“E ouvireis de guerras e de rumores de guerras; olhai, não vos assusteis, porque é mister que isso tudo aconteça. Nação se levantará contra nação, e reino contra reino” (Mateus 24:6)
O recrudescimento das tensões entre Estados Unidos, Israel e Irã em 2026 reacendeu no cenário internacional um dos eixos geopolíticos mais sensíveis do mundo contemporâneo: o Oriente Médio. Desde então, uma escalada gradual de novos ataques, ameaças mútuas, ofensivas às bases militares e ameaças envolvendo o programa nuclear iraniano tem ampliado o temor de uma escalada militar de grandes proporções, com impacto na segurança global, na economia e na estabilidade da região.
Para além da análise diplomática, geopolítica, militar ou econômica, crises dessa magnitude devem despertar reflexões teológicas. É necessário considerar os aspectos bíblico-teológicos da guerra que está ocorrendo no Oriente Médio. À luz das Escrituras e da História, os conflitos envolvendo grandes potências e regiões historicamente centrais para a narrativa bíblica suscitam questionamentos sobre as relações entre as guerras e as profecias bíblicas acerca do “fim dos tempos”.
Guerras e Rumores de Guerras
No Sermão Profético, registrado em Mateus 24:1-51, o Senhor Jesus apresentou uma visão profética sobre os acontecimentos que caracterizariam os últimos tempos, oferecendo advertências e orientações espirituais para Sua Igreja. Ao falar acerca de Sua segunda vinda, Jesus descreveu um cenário marcado por conflitos internacionais e instabilidade generalizada:
“Ouvireis falar de guerras e rumores de guerra. Levantar-se-á nação contra nação e reino contra reino” (Mt 24:6-7).
A história das civilizações sempre foi marcada por disputas de poder, conflitos ideológicos e rivalidades econômicas. Guerras não são fenômenos isolados, mas manifestações recorrentes de um mundo dominado pelo pecado.
Estudiosos afirmam que, ao longo da História, houve em torno de treze anos de guerra para cada ano de paz.

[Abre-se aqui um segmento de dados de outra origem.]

## C10-C20 isoprenoid biosynthesis, bacteria (module M00364, complete in this genome)
1. Dimethylallyl diphosphate + Isopentenyl diphosphate => Geranyl diphosphate. Dimethylallyl diphosphate + Isopentenyl diphosphate <=> Diphosphate + Geranyl diphosphate (R01658, EC 2.5.1.1). Catalysed by farnesyl diphosphate synthase: 109329135, 109345473, 109334797; geranylgeranyl diphosphate synthase, type II: 109331238, 109362832, 109348677, 109350091, 109333367; geranyl diphosphate synthase: 109358951, 109331974, 109350135.
2. Geranyl diphosphate + Isopentenyl diphosphate => trans,trans-Farnesyl diphosphate. Geranyl diphosphate + Isopentenyl diphosphate <=> Diphosphate + trans,trans-Farnesyl diphosphate (R02003, EC 2.5.1.10). Catalysed by farnesyl diphosphate synthase: 109329135, 109345473, 109334797; geranylgeranyl diphosphate synthase, type II: 109331238, 109362832, 109348677, 109350091, 109333367.
3. trans,trans-Farnesyl diphosphate + Isopentenyl diphosphate => Geranylgeranyl diphosphate. trans,trans-Farnesyl diphosphate + Isopentenyl diphosphate <=> Diphosphate + Geranylgeranyl diphosphate (R02061, EC 2.5.1.29). Catalysed by geranylgeranyl diphosphate synthase, type II: 109331238, 109362832, 109348677, 109350091, 109333367.

## Further reactions
- Isopentenyl phosphate => Isopentenyl diphosphate. ATP + Isopentenyl phosphate <=> ADP + Isopentenyl diphosphate (R10093, EC 2.7.4.26). Catalysed by isopentenyl phosphate kinase: 109359013.
- Dimethylallyl diphosphate => Isoprene. Dimethylallyl diphosphate <=> Isoprene + Diphosphate (R08199, EC 4.2.3.27). Catalysed by isoprene synthase: 109355202.
- 1-Hydroxy-2-methyl-2-butenyl 4-diphosphate => Dimethylallyl diphosphate. Dimethylallyl diphosphate + 2 Oxidized ferredoxin + H2O <=> 1-Hydroxy-2-methyl-2-butenyl 4-diphosphate + 2 Reduced ferredoxin + 2 H+ (R08210, EC 1.17.7.4). Catalysed by 4-hydroxy-3-methylbut-2-en-1-yl diphosphate reductase: 109325339, 109351515.
- Geranyl diphosphate => all-trans-Nonaprenyl diphosphate. Geranyl diphosphate + 7 Isopentenyl diphosphate <=> all-trans-Nonaprenyl diphosphate + 7 Diphosphate (R09250, EC 2.5.1.84). Catalysed by all-trans-nonaprenyl-diphosphate synthase: 109334617, 109357382.
- trans,trans-Farnesyl diphosphate => ditrans,polycis-Polyprenyl diphosphate. trans,trans-Farnesyl diphosphate + n Isopentenyl diphosphate <=> ditrans,polycis-Polyprenyl diphosphate + n Diphosphate (R05556, EC 2.5.1.87). Catalysed by ditrans,polycis-polyprenyl diphosphate synthase: 109332590, 109348561, 109350191, 109332123, 109340556, 109340602.
- (2E,6E)-Farnesol => trans,trans-Farnesyl phosphate. (2E,6E)-Farnesol + CTP <=> trans,trans-Farnesyl phosphate + CDP (R09849, EC 2.7.1.216). Catalysed by farnesol kinase: 109352111.
- trans,trans-Farnesyl diphosphate => S-Farnesyl protein. trans,trans-Farnesyl diphosphate + Protein-cysteine <=> S-Farnesyl protein + Diphosphate (R09844, EC 2.5.1.58). Catalysed by protein farnesyltransferase subunit beta: 109341002, 109341015; protein farnesyltransferase/geranylgeranyltransferase type-1 subunit alpha: 109342939.
- S-Farnesyl protein => Protein C-terminal S-farnesyl-L-cysteine. S-Farnesyl protein + H2O <=> Protein C-terminal S-farnesyl-L-cysteine + Peptide (R09845, EC 3.4.24.84). Catalysed by STE24 endopeptidase: 109330958; intramembrane prenyl-peptidase: 109338667.
- Protein C-terminal S-farnesyl-L-cysteine => Protein C-terminal S-farnesyl-L-cysteine methyl ester. S-Adenosyl-L-methionine + Protein C-terminal S-farnesyl-L-cysteine <=> S-Adenosyl-L-homocysteine + Protein C-terminal S-farnesyl-L-cysteine methyl ester (R04496, EC 2.1.1.100). Catalysed by protein-S-isoprenylcysteine O-methyltransferase: 109338560, 109339638.
- Protein C-terminal S-farnesyl-L-cysteine methyl ester => Protein C-terminal S-farnesyl-L-cysteine. Protein C-terminal S-farnesyl-L-cysteine + Methanol <=> Protein C-terminal S-farnesyl-L-cysteine methyl ester + H2O (R09846, EC 3.1.1.-). Catalysed by prenylcysteine alpha-carboxyl methylesterase: 109353349, 109332767, 109350230, 109334966, 109334967.
- Farnesylcysteine => 2-trans,6-trans-Farnesal. Farnesylcysteine + Oxygen + H2O <=> 2-trans,6-trans-Farnesal + L-Cysteine + Hydrogen peroxide (R09562, EC 1.8.3.5, 1.8.3.6). Catalysed by prenylcysteine oxidase / farnesylcysteine lyase: 109339143.
- (2E,6E)-Farnesol <=> 2-trans,6-trans-Farnesal. (2E,6E)-Farnesol + NAD+ <=> 2-trans,6-trans-Farnesal + NADH + H+ (R10412, EC 1.1.1.354). Catalysed by NAD+-dependent farnesol dehydrogenase: 109343904, 109340006.
- Geranylgeranyl diphosphate => Phytyl diphosphate. Geranylgeranyl diphosphate + 3 H+ + 3 NADPH <=> Phytyl diphosphate + 3 NADP+ (R02063, EC 1.3.1.83). Catalysed by geranylgeranyl diphosphate/geranylgeranyl-bacteriochlorophyllide a reductase: 109353463, 109362259, 109360295, 109344115.
- Geranylgeranyl diphosphate => all-trans-Nonaprenyl diphosphate. Geranylgeranyl diphosphate + 5 Isopentenyl diphosphate <=> all-trans-Nonaprenyl diphosphate + 5 Diphosphate (R09251, EC 2.5.1.85). Catalysed by all-trans-nonaprenyl-diphosphate synthase: 109334617, 109357382.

Observa-se um vertiginoso aumento do número de guerras em todas as regiões do mundo. Apesar de muitos Tratados de Paz, mais de 100 milhões de pessoas morreram em decorrência das guerras.
Dores de Parto
Jesus explicou que as guerras e crises humanitárias devem ser entendidas como sinais que antecederiam Sua Segunda Vinda, mas não devem ser interpretadas automaticamente como o evento final da história. Ele afirmou:
“É necessário que tudo isso aconteça”.
Essa declaração revela um ponto central da escatologia bíblica: a história caminha para um desfecho determinado por Deus, e os sinais que antecedem esse momento são progressivos.
Ainda no Sermão Profético, Jesus utilizou a metáfora das “dores de parto” (Mt 24:8). Assim como as dores são intensas, progressivas e inevitáveis, apontam para o nascimento de algo novo. Guerras, crises econômicas, instabilidades políticas e catástrofes sociais são sintomas de um processo histórico mais amplo, que culminará com o retorno triunfal de Cristo.
Vigilância e Esperança Escatológica
O foco principal do Sermão Profético não é a curiosidade sobre os eventos futuros, mas a formação espiritual dos discípulos. Jesus reiterou a necessidade de vigilância e discernimento espiritual. Em um mundo marcado por conflitos e incertezas, a Igreja é chamada a viver com esperança e responsabilidade.
A escatologia bíblica não promove fatalismo ou sensacionalismo. Ela nos convida a manter um estilo de vida fundamentado nos eternos valores do Reino de Deus.
A mensagem final do Sermão Profético não é de desespero, mas de esperança. Jesus afirmou que, apesar das turbulências da história, o Reino de Deus prevalecerá. A narrativa bíblica aponta para a restauração final da criação e para o estabelecimento definitivo da justiça divina. Mesmo diante de conflitos como as tensões entre Estados Unidos, Israel e Irã, a fé cristã sustenta uma perspectiva de esperança. A história não está entregue ao caos; ela caminha para um propósito maior.
Conclusão
À luz da escatologia bíblica, os conflitos entre Estados Unidos, Israel e Irã em 2026 devem ser compreendidos como sinais que apontam para o triunfal retorno de Cristo. Mais do que oferecer um mapa detalhado acerca do futuro, o Sermão Escatológico de Jesus orienta a Igreja a viver com vigilância, esperança e compromisso com os princípios e valores celestiais.
Em um cenário marcado por guerras e rumores de guerras, a mensagem cristã é repleta de esperança escatológica, pois afirma que, no final, a soberana vontade de Deus prevalecerá.